%%

A KEGG organism pathway
Organism: Lentzea guizhouensis (Prokaryotes > Bacteria > Actinomycetota > Lentzea)

Reaction sequence 1
(1) Propanoyl-CoA => (S)-Methylmalonyl-CoA. ATP + Propanoyl-CoA + HCO3- <=> ADP + Orthophosphate + (S)-Methylmalonyl-CoA (R01859, EC 6.4.1.3). Catalysed by acetyl-CoA/propionyl-CoA/long-chain acyl-CoA carboxylase, biotin carboxylase, biotin carboxyl carrier protein: BBK82_18895; propionyl-CoA/long-chain acyl-CoA carboxylase carboxyl transferase subunit: BBK82_18935; acyl-CoA carboxylase epsilon subunit: BBK82_18930.
(2) (S)-Methylmalonyl-CoA => (R)-Methylmalonyl-CoA. (R)-Methylmalonyl-CoA <=> (S)-Methylmalonyl-CoA (R02765, EC 5.1.99.1). Catalysed by methylmalonyl-CoA/ethylmalonyl-CoA epimerase: BBK82_20910.
(3) (R)-Methylmalonyl-CoA <=> Succinyl-CoA (R00833, EC 5.4.99.2). Catalysed by methylmalonyl-CoA mutase: BBK82_18780, BBK82_18785.

Reaction sequence 2
(1) Acetyl-CoA + Oxaloacetate <=> Citrate. Citrate + CoA <=> Acetyl-CoA + H2O + Oxaloacetate (R00351, EC 2.3.3.1). Catalysed by citrate synthase: BBK82_28555, BBK82_28560, BBK82_11235, BBK82_44525.
(2) Citrate <=> cis-Aconitate. Citrate <=> cis-Aconitate + H2O (R01325, EC 4.2.1.3). Catalysed by aconitate hydratase: acnA (BBK82_45705).
(3) cis-Aconitate <=> Isocitrate. Isocitrate <=> cis-Aconitate + H2O (R01900, EC 4.2.1.3). Catalysed by aconitate hydratase: acnA.
(4) Isocitrate => Glyoxylate. Reaction R00479. No gene of this genome is placed on this step.
(5) Acetyl-CoA + Glyoxylate <=> (S)-Malate. (S)-Malate + CoA <=> Acetyl-CoA + H2O + Glyoxylate (R00472, EC 2.3.3.9). Catalysed by malate synthase: BBK82_21875.
(6) (S)-Malate <=> Oxaloacetate. (S)-Malate + NAD+ <=> Oxaloacetate + NADH + H+ (R00342, EC 1.1.1.37). Catalysed by malate dehydrogenase: BBK82_18295.

Further reactions
* Acetyl-CoA => Acetoacetyl-CoA. 2 Acetyl-CoA <=> CoA + Acetoacetyl-CoA (R00238, EC 2.3.1.9). Catalysed by acetyl-CoA C-acetyltransferase: BBK82_00715, BBK82_20915, BBK82_15230, BBK82_10075, BBK82_23600, BBK82_34145, BBK82_38785, BBK82_38810, BBK82_38855, BBK82_41805.
* (2S)-Ethylmalonyl-CoA <=> (2R)-Ethylmalonyl-CoA (R09979, EC 5.1.99.1). Catalysed by methylmalonyl-CoA/ethylmalonyl-CoA epimerase: BBK82_20910.
* (2R)-Ethylmalonyl-CoA <=> (2S)-Methylsuccinyl-CoA (R09292, EC 5.4.99.63). Catalysed by ethylmalonyl-CoA mutase: BBK82_20750.
* 2-Phosphoglycolate => Glycolate. 2-Phosphoglycolate + H2O <=> Glycolate + Orthophosphate (R01334, EC 3.1.3.18). Catalysed by phosphoglycolate phosphatase: BBK82_06860, BBK82_11540, BBK82_46505.
* Glycolate + Oxygen <=> Glyoxylate + Hydrogen peroxide (R00475, EC 1.1.3.15). Catalysed by glycolate dehydrogenase FAD-linked subunit: BBK82_06460, BBK82_31145, BBK82_15585.
* Hydrogen peroxide => Oxygen. 2 Hydrogen peroxide <=> Oxygen + 2 H2O (R00009, EC 1.11.1.6). Catalysed by catalase: BBK82_33735, BBK82_37520.
* Glycine => L-Serine. 5,10-Methylenetetrahydrofolate + Glycine + H2O <=> Tetrahydrofolate + L-Serine (R00945, EC 2.1.2.1). Catalysed by glycine hydroxymethyltransferase: BBK82_23645, glyA (BBK82_15475).
* Glycine => Ammonia. Glycine + Tetrahydrofolate + NAD+ <=> 5,10-Methylenetetrahydrofolate + Ammonia + CO2 + NADH + H+ (R01221, EC 1.4.1.27). Catalysed by glycine cleavage system P protein (glycine dehydrogenase): BBK82_25465; dihydrolipoyl dehydrogenase: BBK82_02395, BBK82_20590; glycine cleavage system T protein (aminomethyltransferase): BBK82_23640; glycine cleavage system H protein: BBK82_19730, BBK82_25435.
* Glyoxylate => 2-Hydroxy-3-oxopropanoate. 2 Glyoxylate <=> 2-Hydroxy-3-oxopropanoate + CO2 (R00013, EC 4.1.1.47). Catalysed by tartronate-semialdehyde synthase: BBK82_21915.
* Formate <=> CO2. Formate + NAD+ <=> H+ + CO2 + NADH (R00519, EC 1.17.1.9). Catalysed by formate dehydrogenase: BBK82_32380.
* 2-Oxoglutarate + Glyoxylate => 2-Hydroxy-3-oxoadipate. 2-Hydroxy-3-oxoadipate + CO2 <=> 2-Oxoglutarate + Glyoxylate (R00474, EC 2.2.1.5). Catalysed by multifunctional 2-oxoglutarate metabolism enzyme: kgd (BBK82_19675).
* Glycolate => Glyoxylate. Glycolate + Acceptor <=> Glyoxylate + Reduced acceptor (R00476, EC 1.1.99.14). Catalysed by glycolate dehydrogenase FAD-linked subunit: BBK82_06460, BBK82_31145, BBK82_15585.
* L-Glutamate => L-Glutamine. ATP + L-Glutamate + Ammonia <=> ADP + Orthophosphate + L-Glutamine (R00253, EC 6.3.1.2). Catalysed by glutamine synthetase: BBK82_08525, BBK82_08660, BBK82_22855, BBK82_27010, BBK82_46185.
* Hydroxypyruvate <=> 2-Hydroxy-3-oxopropanoate (R01394, EC 5.3.1.22). Catalysed by hydroxypyruvate isomerase: BBK82_21905.
* D-Glycerate <=> 2-Hydroxy-3-oxopropanoate. D-Glycerate + NAD+ <=> 2-Hydroxy-3-oxopropanoate + NADH + H+ (R01745, EC 1.1.1.60). Catalysed by 2-hydroxy-3-oxopropionate reductase: BBK82_21910.
* D-Glycerate <=> 2-Hydroxy-3-oxopropanoate. D-Glycerate + NADP+ <=> 2-Hydroxy-3-oxopropanoate + NADPH + H+ (R01747, EC 1.1.1.60). Catalysed by 2-hydroxy-3-oxopropionate reductase: BBK82_21910.
* D-Glycerate => 2-Phospho-D-glycerate. D-Glycerate + ATP <=> 2-Phospho-D-glycerate + ADP (R08572, EC 2.7.1.165). Catalysed by glycerate 2-kinase: BBK82_02320, BBK82_29400.
* Acetate => Acetyl-CoA. ATP + Acetate + CoA <=> AMP + Diphosphate + Acetyl-CoA (R00235, EC 6.2.1.1). Catalysed by acetyl-CoA synthetase: BBK82_28690, BBK82_12855.
* 4-Hydroxy-2-oxoglutarate <=> Pyruvate + Glyoxylate (R00470, EC 4.1.3.42). Catalysed by 2-dehydro-3-deoxyphosphogluconate aldolase / (4S)-4-hydroxy-2-oxoglutarate aldolase: BBK82_01945, BBK82_43280.
* N-Formylderivatives => Formate. 10-Formyltetrahydrofolate + H2O <=> Formate + Tetrahydrofolate (R00944, EC 3.5.1.10). Catalysed by formyltetrahydrofolate deformylase: BBK82_16650.

The pathway described above: Glyoxylate and dicarboxylate metabolism - Lentzea guizhouensis
KEGG pathway led00630
Class: Metabolism > Carbohydrate metabolism

Modules complete in this genome
* Propanoyl-CoA metabolism, propanoyl-CoA => succinyl-CoA (M00741)
* Glycine cleavage system (M00621)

%%

Among the entries above, locate the lines containing "Further reactions" and "ethylmalonyl-CoA mutase: BBK82_20750.", and transcribe exactly those two lines and all lines between.

Further reactions
* Acetyl-CoA => Acetoacetyl-CoA. 2 Acetyl-CoA <=> CoA + Acetoacetyl-CoA (R00238, EC 2.3.1.9). Catalysed by acetyl-CoA C-acetyltransferase: BBK82_00715, BBK82_20915, BBK82_15230, BBK82_10075, BBK82_23600, BBK82_34145, BBK82_38785, BBK82_38810, BBK82_38855, BBK82_41805.
* (2S)-Ethylmalonyl-CoA <=> (2R)-Ethylmalonyl-CoA (R09979, EC 5.1.99.1). Catalysed by methylmalonyl-CoA/ethylmalonyl-CoA epimerase: BBK82_20910.
* (2R)-Ethylmalonyl-CoA <=> (2S)-Methylsuccinyl-CoA (R09292, EC 5.4.99.63). Catalysed by ethylmalonyl-CoA mutase: BBK82_20750.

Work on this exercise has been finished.